> [Directions]:
Transcribe only part of the material below: the lines from the one containing "[Reaction sequence 3]" through the one containing "Step 1: Pyruvate => (R)-2-Methylmalate.", inclusive, exactly as written.

:: Input for this task ::

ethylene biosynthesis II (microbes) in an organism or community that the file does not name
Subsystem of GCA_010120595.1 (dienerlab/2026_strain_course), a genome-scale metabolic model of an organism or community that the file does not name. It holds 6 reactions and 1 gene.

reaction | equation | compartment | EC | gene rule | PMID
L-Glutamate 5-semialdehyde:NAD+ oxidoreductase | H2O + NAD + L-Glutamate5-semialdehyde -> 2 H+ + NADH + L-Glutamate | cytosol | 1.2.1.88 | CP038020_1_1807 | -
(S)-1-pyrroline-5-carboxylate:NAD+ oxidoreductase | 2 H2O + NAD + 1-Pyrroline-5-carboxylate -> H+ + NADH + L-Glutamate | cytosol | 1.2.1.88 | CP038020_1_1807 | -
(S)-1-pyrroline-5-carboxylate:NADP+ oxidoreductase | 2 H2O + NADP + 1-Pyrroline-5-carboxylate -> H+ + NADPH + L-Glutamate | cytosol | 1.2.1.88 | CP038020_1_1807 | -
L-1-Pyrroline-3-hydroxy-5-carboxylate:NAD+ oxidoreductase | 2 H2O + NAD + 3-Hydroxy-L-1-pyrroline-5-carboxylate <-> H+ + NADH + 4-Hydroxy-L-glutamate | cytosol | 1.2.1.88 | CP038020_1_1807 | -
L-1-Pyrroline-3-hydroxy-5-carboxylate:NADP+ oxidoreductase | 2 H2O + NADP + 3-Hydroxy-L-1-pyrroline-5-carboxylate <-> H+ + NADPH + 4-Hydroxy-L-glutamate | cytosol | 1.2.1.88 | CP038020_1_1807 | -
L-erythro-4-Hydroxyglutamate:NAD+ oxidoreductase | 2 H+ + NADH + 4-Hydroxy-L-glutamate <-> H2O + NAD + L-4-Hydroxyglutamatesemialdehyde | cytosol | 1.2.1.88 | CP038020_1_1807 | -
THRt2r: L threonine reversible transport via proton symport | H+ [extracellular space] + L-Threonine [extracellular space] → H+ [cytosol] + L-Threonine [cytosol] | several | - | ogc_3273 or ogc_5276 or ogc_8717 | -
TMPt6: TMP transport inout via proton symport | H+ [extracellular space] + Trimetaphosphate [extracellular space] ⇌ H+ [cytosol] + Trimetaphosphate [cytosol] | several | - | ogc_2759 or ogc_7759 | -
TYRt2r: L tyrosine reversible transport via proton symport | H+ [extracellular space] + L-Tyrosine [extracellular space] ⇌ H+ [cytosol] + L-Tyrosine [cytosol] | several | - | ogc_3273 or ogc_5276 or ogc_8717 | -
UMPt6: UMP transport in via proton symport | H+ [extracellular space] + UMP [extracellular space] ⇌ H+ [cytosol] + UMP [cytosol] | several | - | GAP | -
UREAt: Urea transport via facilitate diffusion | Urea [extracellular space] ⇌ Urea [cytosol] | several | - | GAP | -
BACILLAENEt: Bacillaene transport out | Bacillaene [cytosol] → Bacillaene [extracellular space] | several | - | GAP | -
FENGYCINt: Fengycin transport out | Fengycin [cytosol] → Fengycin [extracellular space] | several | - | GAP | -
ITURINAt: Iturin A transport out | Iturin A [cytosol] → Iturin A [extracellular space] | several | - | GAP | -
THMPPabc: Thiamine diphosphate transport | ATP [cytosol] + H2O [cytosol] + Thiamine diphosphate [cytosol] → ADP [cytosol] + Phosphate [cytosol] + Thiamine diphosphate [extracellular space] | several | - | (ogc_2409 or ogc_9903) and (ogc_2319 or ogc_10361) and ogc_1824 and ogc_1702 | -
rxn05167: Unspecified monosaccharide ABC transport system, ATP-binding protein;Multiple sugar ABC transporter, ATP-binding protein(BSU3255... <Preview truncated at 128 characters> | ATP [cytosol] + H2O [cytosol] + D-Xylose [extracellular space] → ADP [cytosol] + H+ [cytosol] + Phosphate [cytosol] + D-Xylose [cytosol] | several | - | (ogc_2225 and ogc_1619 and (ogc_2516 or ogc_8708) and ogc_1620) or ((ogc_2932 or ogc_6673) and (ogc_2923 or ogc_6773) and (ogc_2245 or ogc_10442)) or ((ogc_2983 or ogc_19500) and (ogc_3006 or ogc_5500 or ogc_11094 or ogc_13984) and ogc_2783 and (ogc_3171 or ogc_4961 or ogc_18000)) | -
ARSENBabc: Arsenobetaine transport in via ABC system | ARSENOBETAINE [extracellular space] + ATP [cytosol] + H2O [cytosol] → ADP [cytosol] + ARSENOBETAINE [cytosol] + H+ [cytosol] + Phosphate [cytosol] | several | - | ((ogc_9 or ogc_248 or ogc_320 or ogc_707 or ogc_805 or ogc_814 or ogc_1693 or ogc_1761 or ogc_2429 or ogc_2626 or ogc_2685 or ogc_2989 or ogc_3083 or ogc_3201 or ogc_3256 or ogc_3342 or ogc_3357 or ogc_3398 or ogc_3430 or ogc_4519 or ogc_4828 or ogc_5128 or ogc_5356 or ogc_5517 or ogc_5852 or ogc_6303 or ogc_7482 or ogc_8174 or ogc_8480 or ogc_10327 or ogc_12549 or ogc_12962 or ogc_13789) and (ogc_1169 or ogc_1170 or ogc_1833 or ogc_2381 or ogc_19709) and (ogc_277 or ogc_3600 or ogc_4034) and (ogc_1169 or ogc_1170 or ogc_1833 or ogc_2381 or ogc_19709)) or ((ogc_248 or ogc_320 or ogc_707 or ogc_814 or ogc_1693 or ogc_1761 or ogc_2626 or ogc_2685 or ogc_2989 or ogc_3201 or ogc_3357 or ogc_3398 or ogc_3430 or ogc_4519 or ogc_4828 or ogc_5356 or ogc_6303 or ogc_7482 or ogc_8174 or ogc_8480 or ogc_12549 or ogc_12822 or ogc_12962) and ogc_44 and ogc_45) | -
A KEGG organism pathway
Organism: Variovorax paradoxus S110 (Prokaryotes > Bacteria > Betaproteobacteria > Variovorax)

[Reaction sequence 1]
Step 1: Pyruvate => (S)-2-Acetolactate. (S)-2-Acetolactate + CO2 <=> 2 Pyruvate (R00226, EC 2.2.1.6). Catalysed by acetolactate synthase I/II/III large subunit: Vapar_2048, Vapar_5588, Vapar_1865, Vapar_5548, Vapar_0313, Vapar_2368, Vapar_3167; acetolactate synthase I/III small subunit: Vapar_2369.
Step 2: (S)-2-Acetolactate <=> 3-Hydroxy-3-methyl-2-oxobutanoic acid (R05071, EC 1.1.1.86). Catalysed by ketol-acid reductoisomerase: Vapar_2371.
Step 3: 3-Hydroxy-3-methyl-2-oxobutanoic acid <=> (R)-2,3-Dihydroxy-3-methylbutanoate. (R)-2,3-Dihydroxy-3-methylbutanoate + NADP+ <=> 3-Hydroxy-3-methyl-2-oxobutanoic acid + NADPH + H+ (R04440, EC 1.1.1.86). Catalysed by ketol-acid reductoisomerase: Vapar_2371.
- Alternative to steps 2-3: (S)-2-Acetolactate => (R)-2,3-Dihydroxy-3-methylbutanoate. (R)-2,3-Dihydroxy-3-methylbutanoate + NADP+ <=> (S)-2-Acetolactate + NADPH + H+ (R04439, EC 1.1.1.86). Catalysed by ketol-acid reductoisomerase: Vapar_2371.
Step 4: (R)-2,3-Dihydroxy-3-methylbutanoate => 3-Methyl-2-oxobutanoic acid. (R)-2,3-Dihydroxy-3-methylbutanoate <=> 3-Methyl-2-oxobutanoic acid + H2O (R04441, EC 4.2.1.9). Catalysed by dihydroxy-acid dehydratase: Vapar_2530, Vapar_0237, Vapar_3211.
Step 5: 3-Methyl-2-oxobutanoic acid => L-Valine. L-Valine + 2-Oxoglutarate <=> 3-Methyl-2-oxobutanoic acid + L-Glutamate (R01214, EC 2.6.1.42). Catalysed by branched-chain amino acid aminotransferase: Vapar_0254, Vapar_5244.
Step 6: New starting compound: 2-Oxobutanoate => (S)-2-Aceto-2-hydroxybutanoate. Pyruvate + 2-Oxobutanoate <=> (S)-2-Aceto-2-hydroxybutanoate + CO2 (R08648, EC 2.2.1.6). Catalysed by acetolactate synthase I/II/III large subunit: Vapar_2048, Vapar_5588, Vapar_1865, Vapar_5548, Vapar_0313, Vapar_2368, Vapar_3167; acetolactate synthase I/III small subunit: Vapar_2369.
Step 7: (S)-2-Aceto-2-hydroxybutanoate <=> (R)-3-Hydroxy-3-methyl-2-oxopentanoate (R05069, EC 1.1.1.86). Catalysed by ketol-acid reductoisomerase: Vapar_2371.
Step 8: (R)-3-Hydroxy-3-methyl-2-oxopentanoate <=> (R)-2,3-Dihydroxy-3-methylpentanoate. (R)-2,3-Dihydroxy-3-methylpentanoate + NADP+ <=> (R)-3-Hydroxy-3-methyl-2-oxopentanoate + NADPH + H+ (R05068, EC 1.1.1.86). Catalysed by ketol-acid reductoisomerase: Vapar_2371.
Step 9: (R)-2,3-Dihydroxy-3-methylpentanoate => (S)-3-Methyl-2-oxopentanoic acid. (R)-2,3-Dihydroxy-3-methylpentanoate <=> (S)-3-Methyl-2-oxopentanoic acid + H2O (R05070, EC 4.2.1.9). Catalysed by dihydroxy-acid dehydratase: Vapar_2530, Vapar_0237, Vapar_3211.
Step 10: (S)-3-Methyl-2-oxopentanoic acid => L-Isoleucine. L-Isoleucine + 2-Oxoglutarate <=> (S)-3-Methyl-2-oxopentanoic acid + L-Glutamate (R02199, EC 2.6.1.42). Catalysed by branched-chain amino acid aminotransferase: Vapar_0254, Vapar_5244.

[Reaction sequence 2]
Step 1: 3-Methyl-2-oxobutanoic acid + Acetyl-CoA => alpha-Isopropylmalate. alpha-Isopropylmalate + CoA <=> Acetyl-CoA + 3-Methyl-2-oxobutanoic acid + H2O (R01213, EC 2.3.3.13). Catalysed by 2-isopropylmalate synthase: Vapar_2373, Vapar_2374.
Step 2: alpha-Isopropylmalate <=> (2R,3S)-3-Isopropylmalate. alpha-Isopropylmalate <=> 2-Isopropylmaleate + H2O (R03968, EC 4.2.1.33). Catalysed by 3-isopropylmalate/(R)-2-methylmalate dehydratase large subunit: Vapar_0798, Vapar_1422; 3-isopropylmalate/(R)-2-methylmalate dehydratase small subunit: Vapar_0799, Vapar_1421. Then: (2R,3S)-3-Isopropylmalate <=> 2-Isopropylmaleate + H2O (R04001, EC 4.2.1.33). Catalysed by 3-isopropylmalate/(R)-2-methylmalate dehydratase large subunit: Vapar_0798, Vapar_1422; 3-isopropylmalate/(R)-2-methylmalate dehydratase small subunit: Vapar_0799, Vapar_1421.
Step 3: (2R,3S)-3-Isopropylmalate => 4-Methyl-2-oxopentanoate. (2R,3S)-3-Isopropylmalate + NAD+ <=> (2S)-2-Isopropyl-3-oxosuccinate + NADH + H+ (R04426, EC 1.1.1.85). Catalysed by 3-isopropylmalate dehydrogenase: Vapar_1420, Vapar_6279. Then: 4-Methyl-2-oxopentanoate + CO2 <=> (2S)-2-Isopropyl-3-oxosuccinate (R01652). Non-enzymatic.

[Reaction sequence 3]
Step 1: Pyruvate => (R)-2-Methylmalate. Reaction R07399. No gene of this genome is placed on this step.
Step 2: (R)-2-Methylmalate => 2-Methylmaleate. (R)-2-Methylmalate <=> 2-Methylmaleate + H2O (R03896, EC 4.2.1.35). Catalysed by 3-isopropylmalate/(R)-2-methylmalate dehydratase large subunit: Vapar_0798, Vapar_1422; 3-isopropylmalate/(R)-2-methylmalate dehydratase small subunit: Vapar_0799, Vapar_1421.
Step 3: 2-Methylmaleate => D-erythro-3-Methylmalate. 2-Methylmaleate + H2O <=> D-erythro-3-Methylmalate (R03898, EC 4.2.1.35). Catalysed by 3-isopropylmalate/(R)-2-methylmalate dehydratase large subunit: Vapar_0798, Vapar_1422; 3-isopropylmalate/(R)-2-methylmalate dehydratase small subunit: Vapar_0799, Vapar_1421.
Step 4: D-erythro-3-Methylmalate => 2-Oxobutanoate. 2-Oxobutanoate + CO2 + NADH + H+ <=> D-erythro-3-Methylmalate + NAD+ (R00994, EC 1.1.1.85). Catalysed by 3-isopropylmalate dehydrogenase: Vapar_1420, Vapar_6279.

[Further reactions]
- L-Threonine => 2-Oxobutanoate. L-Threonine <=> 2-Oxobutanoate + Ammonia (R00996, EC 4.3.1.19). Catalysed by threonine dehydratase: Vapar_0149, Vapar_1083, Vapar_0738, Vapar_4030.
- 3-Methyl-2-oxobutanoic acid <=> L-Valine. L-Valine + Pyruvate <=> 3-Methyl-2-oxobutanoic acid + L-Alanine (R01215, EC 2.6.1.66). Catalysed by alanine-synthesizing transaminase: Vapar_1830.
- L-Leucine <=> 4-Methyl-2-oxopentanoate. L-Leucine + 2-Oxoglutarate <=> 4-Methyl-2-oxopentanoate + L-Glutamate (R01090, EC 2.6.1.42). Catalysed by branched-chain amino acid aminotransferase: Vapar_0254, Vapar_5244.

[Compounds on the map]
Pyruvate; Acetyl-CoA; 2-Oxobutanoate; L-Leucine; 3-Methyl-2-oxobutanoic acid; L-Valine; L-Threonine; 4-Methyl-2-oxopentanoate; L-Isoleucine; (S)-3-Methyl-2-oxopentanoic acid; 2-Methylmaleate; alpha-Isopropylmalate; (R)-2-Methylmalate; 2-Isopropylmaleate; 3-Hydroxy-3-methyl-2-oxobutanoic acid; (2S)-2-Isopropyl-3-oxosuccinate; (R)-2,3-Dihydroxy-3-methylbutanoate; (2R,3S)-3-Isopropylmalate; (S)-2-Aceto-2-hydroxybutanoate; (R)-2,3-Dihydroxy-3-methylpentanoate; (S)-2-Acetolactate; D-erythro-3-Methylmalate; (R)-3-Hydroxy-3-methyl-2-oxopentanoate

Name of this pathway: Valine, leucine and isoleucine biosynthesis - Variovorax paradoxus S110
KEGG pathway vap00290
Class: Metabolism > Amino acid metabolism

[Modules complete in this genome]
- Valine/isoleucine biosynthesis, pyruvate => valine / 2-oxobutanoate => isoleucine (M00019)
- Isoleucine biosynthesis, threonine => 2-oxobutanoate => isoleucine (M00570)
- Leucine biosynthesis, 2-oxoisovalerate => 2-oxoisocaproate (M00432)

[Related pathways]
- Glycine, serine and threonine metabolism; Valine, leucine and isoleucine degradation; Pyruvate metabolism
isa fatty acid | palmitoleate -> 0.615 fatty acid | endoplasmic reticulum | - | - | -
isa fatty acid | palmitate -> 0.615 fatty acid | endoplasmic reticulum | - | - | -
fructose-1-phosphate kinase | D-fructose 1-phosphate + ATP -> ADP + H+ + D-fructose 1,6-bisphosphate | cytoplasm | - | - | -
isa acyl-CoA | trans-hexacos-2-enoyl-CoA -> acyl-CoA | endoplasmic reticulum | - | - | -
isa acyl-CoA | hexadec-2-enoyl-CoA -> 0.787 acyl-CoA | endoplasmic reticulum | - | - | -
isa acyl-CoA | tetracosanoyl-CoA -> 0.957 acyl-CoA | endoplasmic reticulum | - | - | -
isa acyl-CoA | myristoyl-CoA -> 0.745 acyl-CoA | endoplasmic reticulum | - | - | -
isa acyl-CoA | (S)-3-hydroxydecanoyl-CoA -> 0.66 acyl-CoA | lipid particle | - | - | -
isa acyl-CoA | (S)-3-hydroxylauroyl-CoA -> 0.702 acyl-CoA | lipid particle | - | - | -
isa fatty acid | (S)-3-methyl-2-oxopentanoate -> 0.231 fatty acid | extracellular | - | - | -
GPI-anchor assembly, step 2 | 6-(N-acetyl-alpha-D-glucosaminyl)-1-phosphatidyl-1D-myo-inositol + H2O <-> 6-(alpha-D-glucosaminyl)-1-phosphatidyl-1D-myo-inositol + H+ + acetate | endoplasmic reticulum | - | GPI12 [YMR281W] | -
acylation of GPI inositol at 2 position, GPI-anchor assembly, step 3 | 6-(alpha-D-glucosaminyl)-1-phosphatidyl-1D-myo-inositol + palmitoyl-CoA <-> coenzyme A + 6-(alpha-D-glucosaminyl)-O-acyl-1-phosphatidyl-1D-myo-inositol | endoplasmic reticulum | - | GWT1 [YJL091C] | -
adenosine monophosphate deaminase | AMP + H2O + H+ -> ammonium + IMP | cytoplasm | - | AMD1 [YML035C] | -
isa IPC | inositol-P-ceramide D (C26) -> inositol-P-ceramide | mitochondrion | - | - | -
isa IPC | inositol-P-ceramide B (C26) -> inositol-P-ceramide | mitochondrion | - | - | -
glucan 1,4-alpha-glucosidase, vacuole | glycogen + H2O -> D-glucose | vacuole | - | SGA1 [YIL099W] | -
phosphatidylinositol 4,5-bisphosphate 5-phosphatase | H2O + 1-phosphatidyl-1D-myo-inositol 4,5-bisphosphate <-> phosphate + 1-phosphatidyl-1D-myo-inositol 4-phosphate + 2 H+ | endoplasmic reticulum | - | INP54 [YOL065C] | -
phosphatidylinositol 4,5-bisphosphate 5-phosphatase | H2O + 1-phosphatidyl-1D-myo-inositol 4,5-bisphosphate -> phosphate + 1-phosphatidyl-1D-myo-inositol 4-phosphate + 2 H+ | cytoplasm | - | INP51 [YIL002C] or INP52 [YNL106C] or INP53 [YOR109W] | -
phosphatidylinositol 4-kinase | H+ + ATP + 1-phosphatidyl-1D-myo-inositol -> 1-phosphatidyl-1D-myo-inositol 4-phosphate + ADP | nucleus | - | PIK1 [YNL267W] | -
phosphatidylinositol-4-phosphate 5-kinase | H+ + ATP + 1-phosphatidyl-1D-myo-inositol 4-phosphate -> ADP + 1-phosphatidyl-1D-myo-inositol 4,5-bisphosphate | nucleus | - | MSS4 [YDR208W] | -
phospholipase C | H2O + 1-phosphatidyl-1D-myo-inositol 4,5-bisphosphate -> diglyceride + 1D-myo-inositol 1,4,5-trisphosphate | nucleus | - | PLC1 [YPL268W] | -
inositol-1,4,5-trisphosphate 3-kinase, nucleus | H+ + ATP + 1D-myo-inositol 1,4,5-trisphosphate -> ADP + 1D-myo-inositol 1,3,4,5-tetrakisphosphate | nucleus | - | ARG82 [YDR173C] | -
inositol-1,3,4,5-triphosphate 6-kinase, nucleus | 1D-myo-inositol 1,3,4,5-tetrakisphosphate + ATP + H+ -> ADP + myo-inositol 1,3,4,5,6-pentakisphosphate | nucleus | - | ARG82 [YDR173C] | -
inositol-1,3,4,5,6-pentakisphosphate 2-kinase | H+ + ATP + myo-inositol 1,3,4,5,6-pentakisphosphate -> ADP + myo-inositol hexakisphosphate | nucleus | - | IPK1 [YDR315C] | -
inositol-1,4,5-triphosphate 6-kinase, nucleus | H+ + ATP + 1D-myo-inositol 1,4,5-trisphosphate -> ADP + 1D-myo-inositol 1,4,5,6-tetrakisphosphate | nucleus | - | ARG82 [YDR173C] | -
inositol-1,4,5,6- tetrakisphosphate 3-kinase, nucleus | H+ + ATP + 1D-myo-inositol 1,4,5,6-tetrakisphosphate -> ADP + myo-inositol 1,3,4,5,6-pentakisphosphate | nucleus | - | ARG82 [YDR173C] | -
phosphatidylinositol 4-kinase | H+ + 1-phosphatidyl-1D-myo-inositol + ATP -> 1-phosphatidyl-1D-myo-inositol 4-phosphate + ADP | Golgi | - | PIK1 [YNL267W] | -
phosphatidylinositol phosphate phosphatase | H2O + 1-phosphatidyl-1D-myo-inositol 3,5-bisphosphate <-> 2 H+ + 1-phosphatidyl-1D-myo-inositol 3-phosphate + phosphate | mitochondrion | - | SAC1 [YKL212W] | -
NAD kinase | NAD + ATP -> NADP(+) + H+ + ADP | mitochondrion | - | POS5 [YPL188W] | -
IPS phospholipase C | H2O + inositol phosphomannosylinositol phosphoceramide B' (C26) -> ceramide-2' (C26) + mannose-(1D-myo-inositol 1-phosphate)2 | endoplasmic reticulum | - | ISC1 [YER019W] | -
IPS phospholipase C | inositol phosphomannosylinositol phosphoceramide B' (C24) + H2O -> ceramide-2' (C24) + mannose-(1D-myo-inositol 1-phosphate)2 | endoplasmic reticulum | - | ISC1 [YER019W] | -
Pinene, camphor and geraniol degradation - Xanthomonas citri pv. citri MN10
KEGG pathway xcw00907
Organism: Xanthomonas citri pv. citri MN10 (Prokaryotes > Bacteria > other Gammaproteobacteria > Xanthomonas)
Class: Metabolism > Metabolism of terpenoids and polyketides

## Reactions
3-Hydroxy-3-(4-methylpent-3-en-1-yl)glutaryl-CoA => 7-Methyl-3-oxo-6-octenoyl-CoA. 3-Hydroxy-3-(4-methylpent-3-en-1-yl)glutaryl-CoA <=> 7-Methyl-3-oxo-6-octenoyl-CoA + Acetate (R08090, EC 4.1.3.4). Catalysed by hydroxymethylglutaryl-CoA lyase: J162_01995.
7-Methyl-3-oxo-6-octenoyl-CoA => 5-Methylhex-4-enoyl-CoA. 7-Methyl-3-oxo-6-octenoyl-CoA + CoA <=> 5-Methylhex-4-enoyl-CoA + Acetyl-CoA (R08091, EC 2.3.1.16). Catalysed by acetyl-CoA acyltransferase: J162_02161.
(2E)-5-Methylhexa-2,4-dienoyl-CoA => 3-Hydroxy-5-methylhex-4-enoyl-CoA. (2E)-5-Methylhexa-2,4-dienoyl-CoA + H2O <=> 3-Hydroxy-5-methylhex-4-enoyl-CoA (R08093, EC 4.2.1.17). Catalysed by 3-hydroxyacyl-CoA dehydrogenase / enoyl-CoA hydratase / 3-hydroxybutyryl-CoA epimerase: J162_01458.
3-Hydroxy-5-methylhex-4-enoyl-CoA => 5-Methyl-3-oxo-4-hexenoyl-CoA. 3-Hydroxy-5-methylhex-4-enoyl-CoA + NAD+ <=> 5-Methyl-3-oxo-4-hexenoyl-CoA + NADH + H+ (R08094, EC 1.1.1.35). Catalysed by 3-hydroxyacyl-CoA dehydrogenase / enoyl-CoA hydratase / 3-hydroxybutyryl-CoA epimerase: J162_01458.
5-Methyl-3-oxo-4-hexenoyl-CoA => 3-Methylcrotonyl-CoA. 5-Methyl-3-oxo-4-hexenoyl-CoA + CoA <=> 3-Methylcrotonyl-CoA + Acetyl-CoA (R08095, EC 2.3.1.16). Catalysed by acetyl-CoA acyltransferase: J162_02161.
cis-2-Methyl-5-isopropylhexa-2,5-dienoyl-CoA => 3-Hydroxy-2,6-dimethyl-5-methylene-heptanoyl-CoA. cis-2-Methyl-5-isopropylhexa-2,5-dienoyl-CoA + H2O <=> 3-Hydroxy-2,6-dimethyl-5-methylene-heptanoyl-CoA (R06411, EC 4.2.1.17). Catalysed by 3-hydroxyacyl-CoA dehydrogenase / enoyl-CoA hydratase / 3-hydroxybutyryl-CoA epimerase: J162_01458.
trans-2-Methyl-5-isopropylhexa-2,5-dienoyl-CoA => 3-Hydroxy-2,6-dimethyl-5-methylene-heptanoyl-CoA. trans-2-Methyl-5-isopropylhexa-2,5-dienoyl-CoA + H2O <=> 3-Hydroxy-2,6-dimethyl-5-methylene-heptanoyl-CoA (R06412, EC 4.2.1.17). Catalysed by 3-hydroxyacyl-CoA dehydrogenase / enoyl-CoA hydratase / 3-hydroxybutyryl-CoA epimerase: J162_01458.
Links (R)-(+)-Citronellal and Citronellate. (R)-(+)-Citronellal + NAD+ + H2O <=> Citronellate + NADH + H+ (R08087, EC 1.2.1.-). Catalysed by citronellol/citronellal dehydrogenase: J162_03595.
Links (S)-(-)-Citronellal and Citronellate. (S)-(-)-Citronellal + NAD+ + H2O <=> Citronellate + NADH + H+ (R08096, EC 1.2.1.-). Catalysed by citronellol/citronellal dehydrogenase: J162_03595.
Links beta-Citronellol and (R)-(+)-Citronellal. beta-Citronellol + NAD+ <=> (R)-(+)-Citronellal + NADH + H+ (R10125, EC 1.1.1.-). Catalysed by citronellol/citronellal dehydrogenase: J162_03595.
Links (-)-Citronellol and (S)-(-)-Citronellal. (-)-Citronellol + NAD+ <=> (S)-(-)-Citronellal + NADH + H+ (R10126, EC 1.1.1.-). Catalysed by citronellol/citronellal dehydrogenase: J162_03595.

:::

> [Answer to this problem]:
[Reaction sequence 3]
Step 1: Pyruvate => (R)-2-Methylmalate. Reaction R07399. No gene of this genome is placed on this step.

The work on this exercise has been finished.